- IATA: none; ICAO: KBUY; FAA LID: BUY;

Summary
- Airport type: Public
- Owner: Burlington–Alamance Airport Authority
- Serves: Burlington, North Carolina
- Elevation AMSL: 616 ft (188 m)
- Coordinates: 36°02′55″N 079°28′30″W﻿ / ﻿36.04861°N 79.47500°W

Map
- BUY Location of airport in North Carolina

Runways
| Direction | Length |  | Surface |
| ft | m |
| 6/24 | 6,405 | 1,952 | Asphalt |

Statistics (2011)
- Aircraft operations: 50,450is
- Based aircraft: 123
- Source: Federal Aviation Administration

= Burlington–Alamance Regional Airport =

Airport in North Carolina, United States

Burlington–Alamance Regional Airport is a public use airport in Alamance County, North Carolina, United States. It is located three nautical miles (6 km) southwest of the central business district of Burlington, North Carolina, and is owned by the Burlington–Alamance Airport Authority. This airport is included in the National Plan of Integrated Airport Systems for 2011–2015, which categorized it as a general aviation facility.
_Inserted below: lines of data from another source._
Organism: Homo sapiens
Source: miEAA, miRPathDB GO Molecular function mature

microRNAs (1):
hsa-miR-3936

microRNA set: monocarboxylic acid transmembrane transporter activity
Organism: Schizosaccharomyces pombe
Source: PomBase single-locus phenotype annotations

Genes whose perturbation gives this phenotype (1):
- ell1 (RNA polymerase II transcription elongation factor Ell1): ell1-1-353 (partial_amino_acid_deletion, Not assayed or wild type, Other) PMID:29043956; ell1-1-465 (partial_amino_acid_deletion, Not assayed or wild type, Other) PMID:29043956; ell1-354-533 (partial_amino_acid_deletion, Not assayed or wild type, Other) PMID:29043956; 1 more

Further genes annotated to more specific terms (90):
asf1, bir1, bqt4, bub3, cbf11, cbf12, cdc10, cdc17, cdc18, cdc2, cdc22, cdc23, cdc25, cds1, cdt1, cgs1, chk1, clr1, clr2, clr3, cnd2, crb2, crm1, csn1, ctp1,
cut3, cwh43, eme1, gad8, grx4, hsk1, hst4, hub1, hus5, klp5, klp6, klp9, lem2, lkh1, lsc1, lsk1, mak1, mak2, mak3, man1, mcm2, mcm4, mid1, mmi1, mob1,
mpr1, mug14, ned1, npp106, ofd1, opi10, orc1, pap1, pcf1, pds5, php3, php5, pim1, pka1, pol1, pol5, pps1, prr1, rad17, rad26, rad3, rad9, raf1, red1, red5,
rgf1, rps2302, rum1, saf5, sal3, set9, sin1, sla1, spd2, srk1, ssp1, top2, tor1, trz1, wee1

Phenotype: normal protein localization to nucleus
A cell phenotype in which the localization of a protein to the nucleus is normal (i.e. indistinguishable from wild type).
Identifier: FYPO:0006553
Synonyms: normal protein localisation to nucleus
Parent terms: is a normal protein localization
Child terms with annotated genes: normal protein localization to nucleus during vegetative growth (88); normal protein localization to nucleus during nitrogen starvation (2)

Although most U.S. airports use the same three-letter location identifier for the FAA and IATA, this airport is assigned BUY by the FAA but has no designation from the IATA (which assigned BUY to Bunbury Airport in Bunbury, Western Australia, Australia). The airport's ICAO identifier is KBUY.

Burlington–Alamance is a small airport, serving small planes like Cessnas and rebuilt Mustangs. It also has a pilot training school. There is no charge for landing or taking off at the airport; it makes money through the sale of fuel and hangar space.

== History ==
On September 18, 2008, it was announced that the one runway at Burlington–Alamance, runway 6/24, would be extended from 5,000 feet to 6,400 feet. The main reason for the runway extension was to connect the airport to the new Honda Aero headquarters and manufacturing plant. Construction was completed in 2012.

== Facilities and aircraft ==
Burlington–Alamance Regional Airport covers an area of 500 acres (202 ha) at an elevation of 616 feet (188 m) above mean sea level. It has one runway designated 6/24 with an asphalt surface measuring 6,405 by 99 feet.

For the 12-month period ending August 5, 2011, the airport had 50,450 aircraft operations, an average of 138 per day: 97% general aviation, 2% air taxi, and 1% military.
At that time there were 123 aircraft based at this airport: 81% single-engine, 15% multi-engine, 4% jet, and 1% helicopter.